# Records shown
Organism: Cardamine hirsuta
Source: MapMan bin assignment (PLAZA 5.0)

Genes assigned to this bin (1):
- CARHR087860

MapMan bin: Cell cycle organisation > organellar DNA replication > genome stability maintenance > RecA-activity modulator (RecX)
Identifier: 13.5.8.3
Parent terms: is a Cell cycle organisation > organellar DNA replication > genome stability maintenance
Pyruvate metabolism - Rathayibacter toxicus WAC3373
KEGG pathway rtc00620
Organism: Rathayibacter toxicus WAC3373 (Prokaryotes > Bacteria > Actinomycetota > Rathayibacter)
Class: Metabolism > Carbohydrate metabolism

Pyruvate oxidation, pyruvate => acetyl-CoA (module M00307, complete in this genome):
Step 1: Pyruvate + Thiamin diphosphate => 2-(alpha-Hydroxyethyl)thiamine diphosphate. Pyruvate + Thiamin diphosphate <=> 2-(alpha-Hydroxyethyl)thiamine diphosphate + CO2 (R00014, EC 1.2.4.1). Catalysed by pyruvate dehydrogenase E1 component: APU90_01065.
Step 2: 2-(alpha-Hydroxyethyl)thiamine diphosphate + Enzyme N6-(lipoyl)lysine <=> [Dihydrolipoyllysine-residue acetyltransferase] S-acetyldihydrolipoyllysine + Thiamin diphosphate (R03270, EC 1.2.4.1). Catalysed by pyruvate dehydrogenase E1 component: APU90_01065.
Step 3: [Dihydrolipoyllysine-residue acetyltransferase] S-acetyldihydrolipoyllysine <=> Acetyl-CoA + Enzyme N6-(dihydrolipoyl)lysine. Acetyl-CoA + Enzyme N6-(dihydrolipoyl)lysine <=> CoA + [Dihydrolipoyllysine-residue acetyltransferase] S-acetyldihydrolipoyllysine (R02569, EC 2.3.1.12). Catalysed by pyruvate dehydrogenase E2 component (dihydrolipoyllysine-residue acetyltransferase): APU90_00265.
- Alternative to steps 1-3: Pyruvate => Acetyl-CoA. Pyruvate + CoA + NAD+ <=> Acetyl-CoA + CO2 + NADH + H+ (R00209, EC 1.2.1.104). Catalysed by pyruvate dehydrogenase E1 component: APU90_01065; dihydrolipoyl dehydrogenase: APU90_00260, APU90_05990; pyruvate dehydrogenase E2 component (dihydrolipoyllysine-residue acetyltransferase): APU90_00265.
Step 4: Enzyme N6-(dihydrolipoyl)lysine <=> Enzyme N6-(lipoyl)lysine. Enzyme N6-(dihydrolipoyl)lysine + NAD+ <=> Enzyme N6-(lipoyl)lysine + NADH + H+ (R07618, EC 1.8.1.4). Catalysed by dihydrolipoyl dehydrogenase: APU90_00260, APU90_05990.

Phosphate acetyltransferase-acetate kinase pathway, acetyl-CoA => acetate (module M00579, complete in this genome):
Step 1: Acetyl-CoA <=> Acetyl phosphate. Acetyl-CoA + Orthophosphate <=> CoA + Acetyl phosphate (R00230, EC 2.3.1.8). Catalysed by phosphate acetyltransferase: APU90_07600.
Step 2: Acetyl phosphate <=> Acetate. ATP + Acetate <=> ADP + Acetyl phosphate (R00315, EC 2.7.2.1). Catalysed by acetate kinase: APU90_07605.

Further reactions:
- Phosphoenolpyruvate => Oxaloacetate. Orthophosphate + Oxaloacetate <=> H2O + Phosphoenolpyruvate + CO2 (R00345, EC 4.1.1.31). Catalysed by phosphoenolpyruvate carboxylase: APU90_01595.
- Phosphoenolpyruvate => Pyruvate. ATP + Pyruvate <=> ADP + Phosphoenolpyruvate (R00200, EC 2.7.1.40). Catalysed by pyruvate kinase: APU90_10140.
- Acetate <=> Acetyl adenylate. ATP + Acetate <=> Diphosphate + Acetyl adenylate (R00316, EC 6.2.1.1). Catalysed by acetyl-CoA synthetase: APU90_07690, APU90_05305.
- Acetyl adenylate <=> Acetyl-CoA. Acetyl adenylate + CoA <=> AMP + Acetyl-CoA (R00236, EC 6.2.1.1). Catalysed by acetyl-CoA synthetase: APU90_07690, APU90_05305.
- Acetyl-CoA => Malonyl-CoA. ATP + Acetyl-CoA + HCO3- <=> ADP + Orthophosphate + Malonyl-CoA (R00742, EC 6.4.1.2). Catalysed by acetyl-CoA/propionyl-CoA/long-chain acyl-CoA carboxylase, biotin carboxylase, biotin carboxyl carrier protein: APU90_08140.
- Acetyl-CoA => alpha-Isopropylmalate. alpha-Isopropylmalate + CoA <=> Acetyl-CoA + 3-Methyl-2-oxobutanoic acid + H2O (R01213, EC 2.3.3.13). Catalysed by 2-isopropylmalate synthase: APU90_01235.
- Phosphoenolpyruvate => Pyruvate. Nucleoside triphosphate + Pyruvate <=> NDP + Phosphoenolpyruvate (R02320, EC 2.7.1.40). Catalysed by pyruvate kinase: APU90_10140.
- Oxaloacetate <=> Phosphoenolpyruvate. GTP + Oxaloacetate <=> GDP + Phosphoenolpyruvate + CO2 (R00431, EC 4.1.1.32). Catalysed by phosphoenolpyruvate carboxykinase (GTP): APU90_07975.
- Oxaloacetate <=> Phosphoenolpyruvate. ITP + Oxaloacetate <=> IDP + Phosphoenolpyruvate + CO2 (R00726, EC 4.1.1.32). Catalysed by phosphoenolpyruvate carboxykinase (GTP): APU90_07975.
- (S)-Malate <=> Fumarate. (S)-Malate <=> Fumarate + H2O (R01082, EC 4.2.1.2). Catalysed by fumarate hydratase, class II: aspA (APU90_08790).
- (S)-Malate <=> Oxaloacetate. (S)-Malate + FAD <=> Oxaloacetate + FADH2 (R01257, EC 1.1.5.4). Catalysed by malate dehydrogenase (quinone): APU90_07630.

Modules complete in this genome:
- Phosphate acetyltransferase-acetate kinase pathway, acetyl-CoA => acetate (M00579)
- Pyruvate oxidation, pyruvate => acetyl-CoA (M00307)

# What the exercise asks
Every one of the records is to be copied word for word.

# Task response
Organism: Cardamine hirsuta
Source: MapMan bin assignment (PLAZA 5.0)

Genes assigned to this bin (1):
- CARHR087860

MapMan bin: Cell cycle organisation > organellar DNA replication > genome stability maintenance > RecA-activity modulator (RecX)
Identifier: 13.5.8.3
Parent terms: is a Cell cycle organisation > organellar DNA replication > genome stability maintenance
Pyruvate metabolism - Rathayibacter toxicus WAC3373
KEGG pathway rtc00620
Organism: Rathayibacter toxicus WAC3373 (Prokaryotes > Bacteria > Actinomycetota > Rathayibacter)
Class: Metabolism > Carbohydrate metabolism

Pyruvate oxidation, pyruvate => acetyl-CoA (module M00307, complete in this genome):
Step 1: Pyruvate + Thiamin diphosphate => 2-(alpha-Hydroxyethyl)thiamine diphosphate. Pyruvate + Thiamin diphosphate <=> 2-(alpha-Hydroxyethyl)thiamine diphosphate + CO2 (R00014, EC 1.2.4.1). Catalysed by pyruvate dehydrogenase E1 component: APU90_01065.
Step 2: 2-(alpha-Hydroxyethyl)thiamine diphosphate + Enzyme N6-(lipoyl)lysine <=> [Dihydrolipoyllysine-residue acetyltransferase] S-acetyldihydrolipoyllysine + Thiamin diphosphate (R03270, EC 1.2.4.1). Catalysed by pyruvate dehydrogenase E1 component: APU90_01065.
Step 3: [Dihydrolipoyllysine-residue acetyltransferase] S-acetyldihydrolipoyllysine <=> Acetyl-CoA + Enzyme N6-(dihydrolipoyl)lysine. Acetyl-CoA + Enzyme N6-(dihydrolipoyl)lysine <=> CoA + [Dihydrolipoyllysine-residue acetyltransferase] S-acetyldihydrolipoyllysine (R02569, EC 2.3.1.12). Catalysed by pyruvate dehydrogenase E2 component (dihydrolipoyllysine-residue acetyltransferase): APU90_00265.
- Alternative to steps 1-3: Pyruvate => Acetyl-CoA. Pyruvate + CoA + NAD+ <=> Acetyl-CoA + CO2 + NADH + H+ (R00209, EC 1.2.1.104). Catalysed by pyruvate dehydrogenase E1 component: APU90_01065; dihydrolipoyl dehydrogenase: APU90_00260, APU90_05990; pyruvate dehydrogenase E2 component (dihydrolipoyllysine-residue acetyltransferase): APU90_00265.
Step 4: Enzyme N6-(dihydrolipoyl)lysine <=> Enzyme N6-(lipoyl)lysine. Enzyme N6-(dihydrolipoyl)lysine + NAD+ <=> Enzyme N6-(lipoyl)lysine + NADH + H+ (R07618, EC 1.8.1.4). Catalysed by dihydrolipoyl dehydrogenase: APU90_00260, APU90_05990.

Phosphate acetyltransferase-acetate kinase pathway, acetyl-CoA => acetate (module M00579, complete in this genome):
Step 1: Acetyl-CoA <=> Acetyl phosphate. Acetyl-CoA + Orthophosphate <=> CoA + Acetyl phosphate (R00230, EC 2.3.1.8). Catalysed by phosphate acetyltransferase: APU90_07600.
Step 2: Acetyl phosphate <=> Acetate. ATP + Acetate <=> ADP + Acetyl phosphate (R00315, EC 2.7.2.1). Catalysed by acetate kinase: APU90_07605.

Further reactions:
- Phosphoenolpyruvate => Oxaloacetate. Orthophosphate + Oxaloacetate <=> H2O + Phosphoenolpyruvate + CO2 (R00345, EC 4.1.1.31). Catalysed by phosphoenolpyruvate carboxylase: APU90_01595.
- Phosphoenolpyruvate => Pyruvate. ATP + Pyruvate <=> ADP + Phosphoenolpyruvate (R00200, EC 2.7.1.40). Catalysed by pyruvate kinase: APU90_10140.
- Acetate <=> Acetyl adenylate. ATP + Acetate <=> Diphosphate + Acetyl adenylate (R00316, EC 6.2.1.1). Catalysed by acetyl-CoA synthetase: APU90_07690, APU90_05305.
- Acetyl adenylate <=> Acetyl-CoA. Acetyl adenylate + CoA <=> AMP + Acetyl-CoA (R00236, EC 6.2.1.1). Catalysed by acetyl-CoA synthetase: APU90_07690, APU90_05305.
- Acetyl-CoA => Malonyl-CoA. ATP + Acetyl-CoA + HCO3- <=> ADP + Orthophosphate + Malonyl-CoA (R00742, EC 6.4.1.2). Catalysed by acetyl-CoA/propionyl-CoA/long-chain acyl-CoA carboxylase, biotin carboxylase, biotin carboxyl carrier protein: APU90_08140.
- Acetyl-CoA => alpha-Isopropylmalate. alpha-Isopropylmalate + CoA <=> Acetyl-CoA + 3-Methyl-2-oxobutanoic acid + H2O (R01213, EC 2.3.3.13). Catalysed by 2-isopropylmalate synthase: APU90_01235.
- Phosphoenolpyruvate => Pyruvate. Nucleoside triphosphate + Pyruvate <=> NDP + Phosphoenolpyruvate (R02320, EC 2.7.1.40). Catalysed by pyruvate kinase: APU90_10140.
- Oxaloacetate <=> Phosphoenolpyruvate. GTP + Oxaloacetate <=> GDP + Phosphoenolpyruvate + CO2 (R00431, EC 4.1.1.32). Catalysed by phosphoenolpyruvate carboxykinase (GTP): APU90_07975.
- Oxaloacetate <=> Phosphoenolpyruvate. ITP + Oxaloacetate <=> IDP + Phosphoenolpyruvate + CO2 (R00726, EC 4.1.1.32). Catalysed by phosphoenolpyruvate carboxykinase (GTP): APU90_07975.
- (S)-Malate <=> Fumarate. (S)-Malate <=> Fumarate + H2O (R01082, EC 4.2.1.2). Catalysed by fumarate hydratase, class II: aspA (APU90_08790).
- (S)-Malate <=> Oxaloacetate. (S)-Malate + FAD <=> Oxaloacetate + FADH2 (R01257, EC 1.1.5.4). Catalysed by malate dehydrogenase (quinone): APU90_07630.

Modules complete in this genome:
- Phosphate acetyltransferase-acetate kinase pathway, acetyl-CoA => acetate (M00579)
- Pyruvate oxidation, pyruvate => acetyl-CoA (M00307)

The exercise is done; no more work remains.